Dorothy Parker once wrote it wasn’t the writing she liked – it was “having written.”  Take that how you will.  I prefer to think of it as Mrs. Parker liked the result of what she came up with – not the adulation or money that surrounded it.  Because truth be told she never made the equivalent of huge Spielberg/Michael Bay money, if that’s what you were thinking.  But she was known as the greatest wit of her day, especially among the gang of America’s top wits (the Algonquin Round Table) she hung out with.  And there is a lot of satisfaction in that – especially because it forced her to do good work while ENSURING she got the glory and recognition of others at the same time for her talent.  She came up with pithy phrases because she could and liked doing it, not because she dreamed one day it could make her famous (who could even dream such a thing?)

And if you think fame lasts: Consider when Barbra Streisand’s name comes up most of my current college students sort of roll their eyes and think about their parents.  Or grandparents.  Or some funny supporting character actress in “Meet the Fockers!”  I know it’s hard to believe but so is Michele Bachmann’s presidential candidacy to some people.

Would that we could all have the perseverance of 19th century French painter George Seurat, a  pioneer in creativity who never sold a painting in his life because his style was so new and different and unusual.

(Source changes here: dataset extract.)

Column: 12993_2022_191_MOESM2_ESM.xlsx-DCX_POS-Workbook_2_DCX_positive_correlates
Caption: Wnt signaling, neurogenesis, and ID and to a lesser extent social behavior (Tables 1, **2**)  Additional file 2: Workbook S2. Gene Ontology analysis of DCX, COMT, and FMR1 hippocampal gene correlates
Genes (1214): AADAT, AATF, ABCF1, ACAT2, ACBD6, ACLY, ACTB, ACTG1, ACTR1A, ACTR5, ACVR1B, ACVR2A, ADNP, AFAP1, AFG2B, AKAP13, AKIRIN2, AKR1C1, AKT1, ALDH1L2, ALG9, ALKBH2, ALS2, AMMECR1L, AMOTL2, ANKMY2, ANKRD10, ANKRD50, AP3M1, APAF1, APEX1, ARFGAP3, ARID1A, ARID1B, ARID2, ARIH2, ARL10, ARL4C, ARL4D, ARL9, ARMC6, ARMCX1, ARMCX5, ARMCX6, ARMH3, ASB8, ASGR1, ASXL1, ASXL3, ATAD2B, ATAT1, ATF7IP, ATRIP, AUTS2, B3GNT5, B4GALT3, B4GALT5, BACH2, BAG6, BBS9, BCL10, BCL11A, BCL11B, BCL7A, BCL9, BCLAF3, BCOR, BCORL1, BEND3, BEND5, BIVM, BLVRA, BRAP, BRD1, BRD3, BRD8, BRD9, BRME1, BRPF1, BTF3, BYSL, BZW2, C17orf100, C9orf72, CABLES2, CACNG4, CADM1, CALR3, CAMSAP1, CAPN7, CAPRIN1, CARHSP1, CASC3, CASK, CASP2, CAVIN4, CBLB, CBX1, CBX8, CCDC112, CCDC14, CCDC50, CCDC90B, CCDC93, CCND2, CCNG2, CCNI, CCNJ, CCT3, CCT7, CCT8, CD101, CD276, CD2BP2, CDC42EP3, CDCA7, CDH2, CDIN1, CDK13, CDK19, CDKAL1, CDO1, CELF1, CELSR3, CENPF, CENPH, CENPV, CEP120, CEP170, CEP57, CEP78, CEP89, CERS6, CGGBP1, CHAMP1, CHCHD3, CHD8, CHMP7, CHTOP, CKAP5, CLASP1, CNOT1, CNOT10, CNOT2, CNOT6, CNOT8, CNPPD1, CNR1, COG3, COIL, COMMD2, COP1, CORO1C, COTL1, COX15, CPSF7, CRACD, CRK, CRMP1, CSE1L, CSGALNACT2, CSK, CSNK1E, CSNK1G1, CSNK2A1, CSRNP2, CSRP2, CTCF, CTR9, CTTNBP2NL, CXCR4, CYP2R1, CYTH2, DAAM1, DACT1, DBN1, DBR1, DCAF15, DCAF16, DCAF5, DCAF7, DCC, DCHS1, DCLRE1B, DCP1A, DCTN2, DCTN4, DCX, DDAH2, DDX17, DDX19B, DDX21, DDX23, DDX39A, DDX39B, DDX47, DDX5, DDX6, DEDD, DERL1, DFFB, DGUOK, DHPS, DHX15, DHX29, DHX35, DHX38, DHX57, DHX8, DHX9, DIAPH1, DIDO1, DLG5, DNAJC18, DNAJC9, DNMT1, DOCK7, DOK4, DONSON, DPEP1, DPP3, DPYSL2, DPYSL3, DPYSL5, DROSHA, DTD1, DTX4, DUSP12, DYM, DYNC1I2, DYNLT1, DYRK1A, DYRK2, EDC3, EDC4, EEF1A1, EEF1G, EEF2, EFNB2, EFTUD2, EHD1, EHMT1, EHMT2, EIF2AK3, EIF2B1, EIF2S3, EIF3D, EIF3F, EIF3H, EIF3L, EIF4A1, EIF4B, EIF4E2, EIF4EBP1, EIF4EBP2, EIF4G2, ELF2, ELOA, ELP1, ELP2, EML1, ENOX1, ENTR1, EOMES, EPC1, EPC2, EPHA3, EPHB1, EPHB2, EPM2AIP1, EPRS1, ERCC4, ERCC5, ESS2, EVC, EXOC2, EXOC4, EXOSC10, EXOSC2, EXT2, EZH2, F2R, FAM107B, FAM110A, FAM110B, FAM117B, FAM131B, FAM161A, FAM161B, FAM171A2, FAM32A, FAM76B, FAM89B, FANCE, FANCG, FAT4, FBL, FBN3, FBXO30, FBXO38, FBXW8, FDXACB1, FER, FGD1, FGFBP3, FLVCR1, FNBP1L, FOXG1, FOXJ2, FOXN4, FRMD3, FRMD4A, FRMD4B, FTSJ1, FTSJ3, FUBP1, FUS, FUT4, FXR2, FZD7, G6PD, GART, GAS2L3, GATAD2B, GCNT2, GDAP1L1, GEMIN4, GEMIN5, GFOD2, GFPT1, GJC1, GLE1, GLRA2, GMEB1, GMIP, GNAI3, GNB1, GNE, GNG2, GPATCH1, GPC2, GPN1, GPR161, GPR173, GPSM1, GRIP1, GRM2, GRPEL2, GSPT1, GSTA4, GTF2IRD1, GTF3C2, GTF3C4, GTPBP1, HARS2, HAS3, HAUS3, HCN3, HDAC2, HDIP1, HDX, HEATR5B, HECTD3, HMG20A, HMGB3, HMGN4, HMGXB4, HNRNPA0, HNRNPAB, HNRNPH1, HNRNPR, HNRNPUL1, HP1BP3, HSDL1, HSF2, HUNK, ID1, IDH1, IER5, IFT52, IGBP1, IGDCC3, IGFBPL1, IGLON5, IGSF3, IGSF9, IL17RD, ILF2, ILF3, ILKAP, INA, ING4, INSM1, INTS10, INTS12, INTS15, INTS4, INTS7, INTS9, IP6K2, IQGAP2, IREB2, IRF2BPL, IRGQ, ISLR2, IVNS1ABP, JMJD6, JPT1, JRK, JUP, KARS1, KAT6A, KAT6B, KBTBD2, KBTBD4, KCNH8, KCNRG, KCTD15, KCTD7, KDM1A, KDM2B, KDM4A, KDM4B, KDM5B, KDM6B, KHDC4, KHDRBS1, KIAA0408, KIAA1328, KIAA1549, KIDINS220, KIF26A, KLF11, KLF12, KLF7, KLF8, KLHL23, KLHL25, KLHL35, KLHL7, KLHL9, L3MBTL3, LASP1, LATS1, LBH, LCMT2, LCTL, LDAF1, LDB1, LEMD1, LEO1, LIG1, LIPG, LMAN2L, LMBR1L, LMNB1, LONRF1, LPAR2, LPCAT1, LRCH1, LRCH2, LRIG2, LRP8, LRRC20, LRRC28, LRRC3, LRRC47, LRRC49, LRRC55, LSM14B, LSS, LYSMD1, LZIC, MACO1, MACROH2A2, MAD2L2, MAGED2, MAP4K5, MAPK6, MAPK7, MAPK8, MAPRE1, MARCKS, MARCKSL1, MARK1, MARK3, MB21D2, MBTD1, MCM6, MCM7, MCMBP, MCPH1, MED1, MED17, MED19, MED26, MED30, MEIS2, MEN1, METAP2, METTL2A, MEX3A, MEX3B, MEX3C, MFAP3, MICAL1, MIDN, MIOS, MKRN1, MLH3, MLLT11, MLLT3, MMAA, MMP11, MMP15, MN1, MORC2, MPP3, MPZL1, MRPS16, MSL1, MSL2, MTA2, MTHFD1L, MTMR3, MTMR4, MTRFR, MTSS1, MYCN, N4BP1, N4BP2, NAA40, NACA2, NARS2, NBAS, NBPF1, NCAM1, NCBP1, NCBP2, NCK2, NCKAP5, NCOA3, NCOA5, NEDD4L, NEK1, NEO1, NETO2, NEUROD2, NEXMIF, NFIA, NFIB, NFIL3, NFIX, NFRKB, NFX1, NFXL1, NFYA, NFYC, NGFR, NHLH1, NKAIN1, NKAPD1, NKIRAS2, NLN, NME6, NMT2, NNAT, NOL11, NONO, NOP2, NRF1, NSD2, NSD3, NSFL1C, NSG1, NT5C2, NT5DC2, NTAQ1, NUDT10, NUDT11, NUP153, NUP155, NUP160, NUP188, NUP205, NUP62, NUP85, NUP88, NUP93, NUSAP1, NVL, OBI1, OCIAD2, ODC1, OGFOD1, OGT, OPHN1, OSBPL11, OSGEPL1, OXSR1, PA2G4, PABPC1, PABPC3, PAFAH1B3, PAG1, PAK2, PALB2, PANX1, PAPOLG, PARP16, PATZ1, PAXIP1, PBRM1, PBX1, PCBP2, PCDHB12, PCDHB14, PCDHB2, PCDHB8, PCDHB9, PCF11, PCGF2, PCGF3, PCMTD2, PDCD11, PDCL, PDE7A, PDE9A, PDIK1L, PGBD1, PGBD3, PGD, PHC1, PHF13, PHF2, PHF20, PHF21A, PHF21B, PIK3C2B, PIK3R3, PJA1, PKNOX1, PLEKHG2, PLXNA2, PNPLA3, POC5, POGK, POGZ, POLB, POLG2, POLR1A, POLR1B, POLR1E, POLR2B, POLR2D, POLR3A, POLR3B, POLR3C, POLR3D, POP1, PPIP5K2, PPM1G, PPP1R18, PPP2R3A, PPP2R5E, PPP4R1, PPRC1, PRCC, PRDM10, PRKAB2, PRKAR2A, PRKX, PRMT1, PRMT7, PROKR2, PRPF6, PRPSAP2, PRR14L, PRR19, PRR3, PRRC1, PSMB7, PSMC1, PSMD11, PSMD13, PSMD3, PSME3IP1, PSMG4, PSPC1, PTBP2, PTOV1, PTPN9, PTPRS, PTX3, PUS7L, PWP1, PYGO1, QRICH1, RAB2B, RAB33A, RAB35, RAD1, RAD18, RAE1, RAF1, RALGAPA2, RALGPS1, RARS2, RASA1, RBFA, RBFOX2, RBM12, RBM14-RBM4, RBM15B, RBM3, RBM4, RBM45, RBM4B, RBM8A, RBMX, RBMXL1, RC3H2, RCBTB2, RCOR1, REC8, REEP1, REPS1, REV1, REXO4, RFC2, RFX7, RINT1, RIOK1, RIOX1, RNASEH2A, RNF122, RNF144A, RNF145, RNF19B, RNF20, RNF24, RNF34, RNF38, RNF40, RNGTT, RPIA, RPL10, RPL22, RPL37, RPL4, RPL5, RPRD2, RPS11, RPS4X, RPS8, RPUSD4, RRM1, RRN3, RRP1B, RSPRY1, RTF1, RTL6, RUFY2, RUNX1T1, RUSC1, RUVBL1, SAAL1, SAFB, SAP130, SART3, SBK1, SCAF8, SCML2, SCRT2, SCUBE1, SDHAF2, SEC16A, SEC24C, SECISBP2, SEL1L3, SEMA3A, SEMA3C, SEMA4C, SENP1, SENP3, SENP7, SEPTIN11, SESTD1, SETBP1, SETDB1, SEZ6, SF1, SF3A2, SF3B3, SF3B4, SFMBT1, SFPQ, SH3PXD2B, SHB, SHF, SIAH1, SIN3A, SIRT1, SLA, SLAIN2, SLC37A3, SLC39A6, SLC44A5, SLC7A6, SLC7A6OS, SLCO5A1, SMAD1, SMAD2, SMAD4, SMARCA4, SMARCAD1, SMARCB1, SMARCD1, SMC3, SMG8, SMTNL1, SNCAIP, SNIP1, SNRPE, SNX12, SNX29, SNX7, SOX11, SOX12, SOX4, SP4, SPATS2, SPECC1L, SPPL3, SPSB4, SQLE, SRC, SRGAP1, SRGAP2, SRP72, SRR, SRRM4, SRRM5, SS18L1, SSH2, SSRP1, ST6GAL2, ST7, ST8SIA2, ST8SIA4, STAG1, STAU1, STK38, STMN1, STRADA, STX2, STX6, SUFU, SUPT16H, SUPV3L1, SWT1, SYNRG, TAF1A, TAF2, TAF5L, TBC1D14, TBCCD1, TBP, TBR1, TCEANC, TCF19, TCF4, TCP1, TDG, TDRD3, TENT4A, TERF2, TEX10, TFAP2C, TGFBRAP1, TGS1, THBS1, THG1L, THRAP3, THUMPD3, TIA1, TIAM2, TIGD1, TIGD3, TIGD7, TINF2, TLK2, TMEM131L, TMEM169, TMEM213, TMEM81, TMSB15A, TMSB15B, TMTC4, TNKS, TNPO3, TOE1, TOP2A, TOP2B, TOP3A, TOP6BL, TOPBP1, TOPORS, TOX3, TP53I11, TRA2A, TRA2B, TRAFD1, TRIM13, TRIM16, TRIM24, TRIM26, TRIM27, TRIM28, TRIP13, TRIP4, TRNAU1AP, TRPC4AP, TSG101, TSPAN18, TSPAN2, TSR1, TSSK2, TSTD2, TTC27, TTC28, TTI1, TTI2, TTLL1, TTLL12, TUBA1A, TUBA1C, TUBB, TUBB2B, TUBB3, TUBGCP2, TUBGCP4, TUFT1, TUT4, TXNRD1, U2AF2, U2SURP, UBA1, UBE2I, UBE2L6, UBFD1, UBIAD1, UBQLN4, UBR5, UBTD2, UBTF, UBXN2B, UBXN7, UGGT1, UHRF2, UIMC1, ULBP3, USF1, USP10, USP13, USP22, USP3, USP42, USP49, USPL1, UTP14A, UTP25, UTP6, VANGL2, VARS1, VASH1, VASH2, VAT1, VAV2, VCAN, VCF1, VCP, VEZF1, VMA12, VOPP1, VPS16, VPS37B, VPS37D, VPS72, WDR20, WDR3, WDR33, WDR46, WDR48, WDR5, WDR70, WDR82, WNK3, WTAP, XKR7, XPO5, XPR1, XRCC5, XRN2, YBX1, YPEL1, YTHDC1, YTHDF2, YWHAQ, ZBED4, ZBED5, ZBTB12, ZBTB2, ZBTB24, ZBTB34, ZBTB35, ZBTB49, ZBTB5, ZBTB6, ZBTB8A, ZBTB8B, ZC3H6, ZC3HC1, ZC4H2, ZCCHC14, ZCCHC8, ZEB2, ZFAT, ZFP14, ZFP28, ZFP30, ZFP37, ZFP62, ZFP64, ZFP82, ZFP90, ZFTA, ZFYVE1, ZIK1, ZKSCAN2, ZKSCAN3, ZKSCAN4, ZKSCAN5, ZMIZ1, ZNF10, ZNF124, ZNF132, ZNF134, ZNF136, ZNF14, ZNF140, ZNF157, ZNF16, ZNF17, ZNF182, ZNF195, ZNF197, ZNF2, ZNF202, ZNF211, ZNF230, ZNF232, ZNF239, ZNF248, ZNF250, ZNF251, ZNF253, ZNF256, ZNF263, ZNF264, ZNF266, ZNF28, ZNF280C, ZNF280D, ZNF282, ZNF284, ZNF285, ZNF286A, ZNF292, ZNF3, ZNF30, ZNF300, ZNF304, ZNF311, ZNF317, ZNF319, ZNF320, ZNF333, ZNF334, ZNF33A, ZNF33B, ZNF34, ZNF345, ZNF346, ZNF35, ZNF350, ZNF354A, ZNF354B, ZNF354C, ZNF398, ZNF416, ZNF419, ZNF430, ZNF436, ZNF439, ZNF445, ZNF45, ZNF454, ZNF461, ZNF462, ZNF468, ZNF48, ZNF480, ZNF485, ZNF486, ZNF490, ZNF491, ZNF496, ZNF501, ZNF502, ZNF506, ZNF510, ZNF512, ZNF518B, ZNF525, ZNF526, ZNF527, ZNF530, ZNF532, ZNF543, ZNF548, ZNF549, ZNF550, ZNF551, ZNF555, ZNF558, ZNF559, ZNF561, ZNF562, ZNF568, ZNF573, ZNF574, ZNF578, ZNF583, ZNF586, ZNF589, ZNF599, ZNF605, ZNF606, ZNF607, ZNF608, ZNF609, ZNF611, ZNF616, ZNF620, ZNF623, ZNF624, ZNF627, ZNF630, ZNF639, ZNF641, ZNF669, ZNF670, ZNF671, ZNF674, ZNF677, ZNF682, ZNF689, ZNF697, ZNF699, ZNF7, ZNF700, ZNF704, ZNF709, ZNF71, ZNF711, ZNF714, ZNF737, ZNF74, ZNF746, ZNF749, ZNF75D, ZNF761, ZNF764, ZNF765, ZNF766, ZNF772, ZNF776, ZNF786, ZNF79, ZNF791, ZNF792, ZNF8, ZNF821, ZNF835, ZNF836, ZNF84, ZNF845, ZNF879, ZNF93, ZNRF1, ZRANB1, ZSCAN12, ZSCAN16, ZSCAN2, ZSCAN21, ZSWIM4, ZSWIM5, ZSWIM6, ZWILCH, ZXDA, ZXDB, ZXDC, ZZZ3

Just another Saturday with ol' George

Most of us need encouragement to nourish the ego and our talent.  But that’s not all we need.  We also need to work at our talent.  That’s part of the reason “The Voice” is so popular right now.  Real talent being nurtured, rather than knocked down.  Artists onstage dedicated to their craft, all of who seem to be doing it for the right reasons.  The winners being mentored by fellow famous artists, all of who seem to be doing it for the right reasons.  Yes, the prize is $100,000 and a record deal, but the odds of making that money in a career of music are much, much slimmer and way, way less likely than, say, becoming a plumber or….100,000 other professions.  It would seem the reason a 33-year-old father of two  and  a 41-year old bald headed lesbian (two of the four “Voice” finalists) sang professionally all of their adult lives and continue to sing — the work.  Not for all the money they’ve not made so far or the international fame they will now undoubtedly achieve.

Up until a few months ago, none of the four finalists were particularly well-known or even making a particularly great living at what they’re doing.  That’s how they landed on a reality show to begin with.  But they were still singing because they wanted to.  Enjoyed doing it.  Maybe even needed to.  And it showed through in their work.

The happy byproduct of the last six months for them is that they have made some money and have become a bit famous.  But working at their talent, fortified by their love and dedication to it, was what got them there.  The same can be said of almost (yeah, there are exceptions, but very few) every successful performer and artist in show business contrary to what you might observe in a lot of “reality” TV.  Take a look at the duet between the legendary Stevie Nicks, still making it happen in all her “witchy-ness” at the age of…well, post midlife, and “Voice” winner Javier Colon.  Watch how he sings her classic song , “Landslide.”  Watch how she guides him through it.  Listen to how their voices blend.  That doesn’t just happen.  It takes hard work, talent AND dedication.  Not to fame and money.  But at something they both clearly love to do and feel most alive doing.  Their art.